Most tellingly, DunedinPACE has been shown to predict mortality risk – people whose pace is slower tend to live longer, whereas those with a consistently fast pace are more likely to have a shorter lifespan. It even added predictive power on top of other clocks like GrimAge, meaning it captures something critical about aging that other measures miss.

Biological age (OMICm Age) and health outcomes

Biological age measures have a strong evidence base linking them to longevity and chronic disease risk. For example, earlier epigenetic clocks like Horvath's and Hannum's showed that if your epigenetic age was older than your chronological age (often termed "epigenetic age acceleration"), you had higher all-cause mortality risk. GrimAge, a second-generation clock, was even better – one study found GrimAge was a strong predictor of time-to-death, outperforming previous clocks and even traditional risk factors.

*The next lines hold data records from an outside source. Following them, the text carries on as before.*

Organism: Homo sapiens
Source: Harmonizome dataset CMAP Signatures of Differentially Expressed Genes for Small Molecules
Set type: small molecule perturbation
Association: gene-small molecule associations by differential expression of gene following small molecule perturbation
Measurement: gene expression by microarray

Increased expression (100):
- HR (HR lysine demethylase and nuclear receptor corepressor)
- S100A8 (S100 calcium binding protein A8)
- MGAM (maltase-glucoamylase)
- NEURL1 (neuralized E3 ubiquitin protein ligase 1)
- SERPINA7 (serpin family A member 7)
- TMEM8B (transmembrane protein 8B)
- PLD1 (phospholipase D1)
- MYOF (myoferlin)
- IFI6 (interferon alpha inducible protein 6)
- INHBA (inhibin subunit beta A)
- GAS2 (growth arrest specific 2)
- SSX3 (SSX family member 3)
- ARTN (artemin)
- ANP32A-IT1 (ANP32A intronic transcript 1)
- PPP2R3B (protein phosphatase 2 regulatory subunit B''beta)
- PTGER2 (prostaglandin E receptor 2)
- YPEL1 (yippee like 1)
- CORT (cortistatin)
- NR4A2 (nuclear receptor subfamily 4 group A member 2)
- TEF (TEF transcription factor, PAR bZIP family member)
- RXRB (retinoid X receptor beta)
- TXNRD2 (thioredoxin reductase 2)
- PTGDS (prostaglandin D2 synthase)
- CD82 (CD82 molecule)
- TRIM3 (tripartite motif containing 3)
- FBXW10B (F-box and WD repeat domain containing 10B)
- RUNX1 (RUNX family transcription factor 1)
- ASPHD1 (aspartate beta-hydroxylase domain containing 1)
- NUMA1 (nuclear mitotic apparatus protein 1)
- MIR622 (microRNA 622)
- CTSF (cathepsin F)
- LRCH4 (leucine rich repeats and calponin homology domain containing 4)
- CDH6 (cadherin 6)
- CNTNAP2 (contactin associated protein 2)
- PLAUR (plasminogen activator, urokinase receptor)
- TSC22D4 (TSC22 domain family member 4)
- NCF4 (neutrophil cytosolic factor 4)
- KIDINS220 (kinase D interacting substrate 220)
- CD3D (CD3 delta subunit of T-cell receptor complex)
- KANSL1L (KAT8 regulatory NSL complex subunit 1 like)
- SDHB (succinate dehydrogenase complex iron sulfur subunit B)
- XYLB (xylulokinase)
- RPL23AP32 (ribosomal protein L23a pseudogene 32)
- TAPBP (TAP binding protein)
- KLHL25 (kelch like family member 25)
- LAMA4 (laminin subunit alpha 4)
- DAGLA (diacylglycerol lipase alpha)
- PKD1 (polycystin 1, transient receptor potential channel interacting)
- HLA-DRA (major histocompatibility complex, class II, DR alpha)
- CACNA1I (calcium voltage-gated channel subunit alpha1 I)
- NEU3 (neuraminidase 3)
- N4BP3 (NEDD4 binding protein 3)
- TMEM144 (transmembrane protein 144)
- OTUB2 (OTU deubiquitinase, ubiquitin aldehyde binding 2)
- UPK3A (uroplakin 3A)
- MBD3 (methyl-CpG binding domain protein 3)
- DOK4 (docking protein 4)
- ADAMTS5 (ADAM metallopeptidase with thrombospondin type 1 motif 5)
- NRTN (neurturin)
- CD34 (CD34 molecule)
- TNFRSF10C (TNF receptor superfamily member 10c)
- ADAP2 (ArfGAP with dual PH domains 2)
- NDUFB7 (NADH:ubiquinone oxidoreductase subunit B7)
- EHBP1L1 (EH domain binding protein 1 like 1)
- DNAI2 (dynein axonemal intermediate chain 2)
- ZFP36L2 (ZFP36 like 2 zinc finger CCCH-type)
- CAMK2B (calcium/calmodulin dependent protein kinase II beta)
- ADAM5 (ADAM metallopeptidase domain 5 (pseudogene))
- SMC1A (structural maintenance of chromosomes 1A)
- ZNF205 (zinc finger protein 205)
- SRCAP (Snf2 related CREBBP activator protein)
- PC (pyruvate carboxylase)
- COL8A1 (collagen type VIII alpha 1 chain)
- SFI1 (SFI1 centrin binding protein)
- GFPT2 (glutamine--fructose-6-phosphate transaminase 2)
- MMP15 (matrix metallopeptidase 15)
- ADAMTS13 (ADAM metallopeptidase with thrombospondin type 1 motif 13)
- CTSZ (cathepsin Z)
- ZXDB (zinc finger X-linked duplicated B)
- SIRPA (signal regulatory protein alpha)
- DNAJC16 (DnaJ heat shock protein family (Hsp40) member C16)
- TLR8 (toll like receptor 8)
- KIAA0319L (KIAA0319 like)
- ICAM4 (intercellular adhesion molecule 4 (Landsteiner-Wiener blood group))
- IL1RN (interleukin 1 receptor antagonist)
- ZNF484 (zinc finger protein 484)
- AK1 (adenylate kinase 1)
- RAD54L2 (RAD54 like 2)
- NBL1 (NBL1, DAN family BMP antagonist)
- PAX5 (paired box 5)
- LARP6 (La ribonucleoprotein 6, translational regulator)
- GRPR (gastrin releasing peptide receptor)
- SUGP2 (SURP and G-patch domain containing 2)
- TAF6L (TATA-box binding protein associated factor 6 like)
- ITGB3 (integrin subunit beta 3)
- FOXG1 (forkhead box G1)
- GDPD5 (glycerophosphodiester phosphodiesterase domain containing 5)
- SIPA1L3 (signal induced proliferation associated 1 like 3)
- CACNA1H (calcium voltage-gated channel subunit alpha1 H)
- PRB3 (proline rich protein BstNI subfamily 3)

Decreased expression (97):
- CLCF1 (cardiotrophin like cytokine factor 1)
- UBE2D4 (ubiquitin conjugating enzyme E2 D4)
- NIPAL2 (NIPA like domain containing 2)
- NUP62CL (nucleoporin 62 C-terminal like)
- STIMATE (STIM activating enhancer)
- KLRG1 (killer cell lectin like receptor G1)
- ENTPD7 (ectonucleoside triphosphate diphosphohydrolase 7)
- HSPA1L (heat shock protein family A (Hsp70) member 1 like)
- BRAF (B-Raf proto-oncogene, serine/threonine kinase)
- KLF3 (KLF transcription factor 3)
- FRK (fyn related Src family tyrosine kinase)
- TMC5 (transmembrane channel like 5)
- LYL1 (LYL1 basic helix-loop-helix family member)
- SLIT2 (slit guidance ligand 2)
- CEP112 (centrosomal protein 112)
- TTBK2 (tau tubulin kinase 2)
- TMA16 (translation machinery associated 16 homolog)
- FBXW4P1 (F-box and WD repeat domain containing 4 pseudogene 1)
- TMEM254 (transmembrane protein 254)
- ZNF204P (zinc finger protein 204, pseudogene)
- ZFHX2 (zinc finger homeobox 2)
- MED18 (mediator complex subunit 18)
- F8 (coagulation factor VIII)
- ANKRD40 (ankyrin repeat domain 40)
- IPO8 (importin 8)
- MDM4 (MDM4 regulator of p53)
- CLUHP3 (CLUH pseudogene 3)
- ZNF350 (zinc finger protein 350)
- TEX14 (testis expressed 14, intercellular bridge forming factor)
- RASL11B (RAS like family 11 member B)
- CAPN5 (calpain 5)
- STX1A (syntaxin 1A)
- NRSN2 (neurensin 2)
- ZNF532 (zinc finger protein 532)
- ZBTB6 (zinc finger and BTB domain containing 6)
- TFF2 (trefoil factor 2)
- SLC22A14 (solute carrier family 22 member 14)
- PARG (poly(ADP-ribose) glycohydrolase)
- CCNO (cyclin O)
- ACTL8 (actin like 8)
- PLPPR1 (phospholipid phosphatase related 1)
- PHC1 (polyhomeotic homolog 1)
- MPP3 (MAGUK p55 scaffold protein 3)
- SCHIP1 (schwannomin interacting protein 1)
- TYRP1 (tyrosinase related protein 1)
- JRKL (JRK like)
- FBXL2 (F-box and leucine rich repeat protein 2)
- GPR176 (G protein-coupled receptor 176)
- FKBP1B (FKBP prolyl isomerase 1B)
- MYO1F (myosin IF)
- PRPH (peripherin)
- ACADS (acyl-CoA dehydrogenase short chain)
- C1QTNF3 (C1q and TNF related 3)
- EML4 (EMAP like 4)
- TMEM38B (transmembrane protein 38B)
- HDAC11 (histone deacetylase 11)
- UBQLN4 (ubiquilin 4)
- CHKB (choline kinase beta)
- BCL9 (BCL9 transcription coactivator)
- BATF (basic leucine zipper ATF-like transcription factor)
- EDAR (ectodysplasin A receptor)
- OTUD3 (OTU deubiquitinase 3)
- OSMR (oncostatin M receptor)
- TM6SF1 (transmembrane 6 superfamily member 1)
- C1orf105 (chromosome 1 open reading frame 105)
- CARF (calcium responsive transcription factor)
- USP19 (ubiquitin specific peptidase 19)
- PHF14 (PHD finger protein 14)
- ELOVL4 (ELOVL fatty acid elongase 4)
- NR1H3 (nuclear receptor subfamily 1 group H member 3)
- DNAJB6 (DnaJ heat shock protein family (Hsp40) member B6)
- MAPK10 (mitogen-activated protein kinase 10)
- ABHD17B (abhydrolase domain containing 17B, depalmitoylase)
- H2AC14 (H2A clustered histone 14)
- ZNF41 (zinc finger protein 41)
- CCDC9 (coiled-coil domain containing 9)
- NME5 (NME/NM23 family member 5)
- CYP1A1 (cytochrome P450 family 1 subfamily A member 1)
- TTC33 (tetratricopeptide repeat domain 33)
- ZNF551 (zinc finger protein 551)
- KIF13A (kinesin family member 13A)
- GNG7 (G protein subunit gamma 7)
- GPRIN2 (G protein regulated inducer of neurite outgrowth 2)
- FAM110B (family with sequence similarity 110 member B)
- MRM1 (mitochondrial rRNA methyltransferase 1)
- DNAJA4 (DnaJ heat shock protein family (Hsp40) member A4)
- HOXC4 (homeobox C4)
- GALT (galactose-1-phosphate uridylyltransferase)
- FAM76A (family with sequence similarity 76 member A)
- TFAP4 (transcription factor AP-4)
- STRA6 (signaling receptor and transporter of retinol STRA6)
- SPIDR (scaffold protein involved in DNA repair)
- CUZD1 (CUB and zona pellucida like domains 1)
- LZTS3 (leucine zipper tumor suppressor family member 3)
- PTPRU (protein tyrosine phosphatase receptor type U)
- CALCOCO1 (calcium binding and coiled-coil domain 1)
- PLCD1 (phospholipase C delta 1)

Gene list: lobelanidine-2897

OMICm Age is essentially a next-generation version of these, optimized to predict mortality and morbidity by integrating multi-omic data. In the study behind OMICm Age, the researchers reported that it outperformed all prior methylation clocks in associations with chronic disease outcomes and mortality. What this means practically is that if your OMICm Age is high relative to your peers, you likely have higher risk for things like cardiovascular disease, type II diabetes, lung conditions, etc., and a higher risk of all-cause mortality at any given chronological age.

Conversely, those with younger biological ages tend to be those who live longer and stay disease-free longer. For instance, centenarians (people who live to 100) often have epigenetic ages that are 20 years younger than their chronological ages, which underscores the link between slower biological aging and extreme longevity.

SYMPHONY Age and health outcomes

The organ-specific ages provide even more granular connections to disease. Each organ age, if accelerated, is likely associated with conditions of that organ system. For example:

• If your Immune System Age is high, it might correlate with immunosenescence (aging of the immune cells), which could mean higher susceptibility to infections, slower wound healing, or higher cancer risk (since the immune system also surveils for tumors)
• An Inflammation Age that's elevated indicates chronic inflammatory activity – this could underpin diseases like arthritis, atherosclerosis (since heart disease has an inflammatory component), or neurodegenerative diseases
• A high Metabolic Age might align with insulin resistance or fatty liver or high visceral fat, pointing to risk for diabetes, obesity-related complications, and so on
• Heart Age higher than chronological age could reflect atherosclerosis progression, high blood pressure, or arterial stiffness – risk factors for heart attack and stroke
• Lung Age high might correlate with smoking history or air pollution exposure, and predict risk of COPD or reduced respiratory function
• Kidney Age high could hint at chronic kidney disease risk

The Yale team that developed SYMPHONY verified that these methylation-derived ages associate with known clinical markers: e.g., those with older liver ages likely had higher liver enzymes or more metabolic syndrome; those with older brain ages may have performed poorer on memory tests.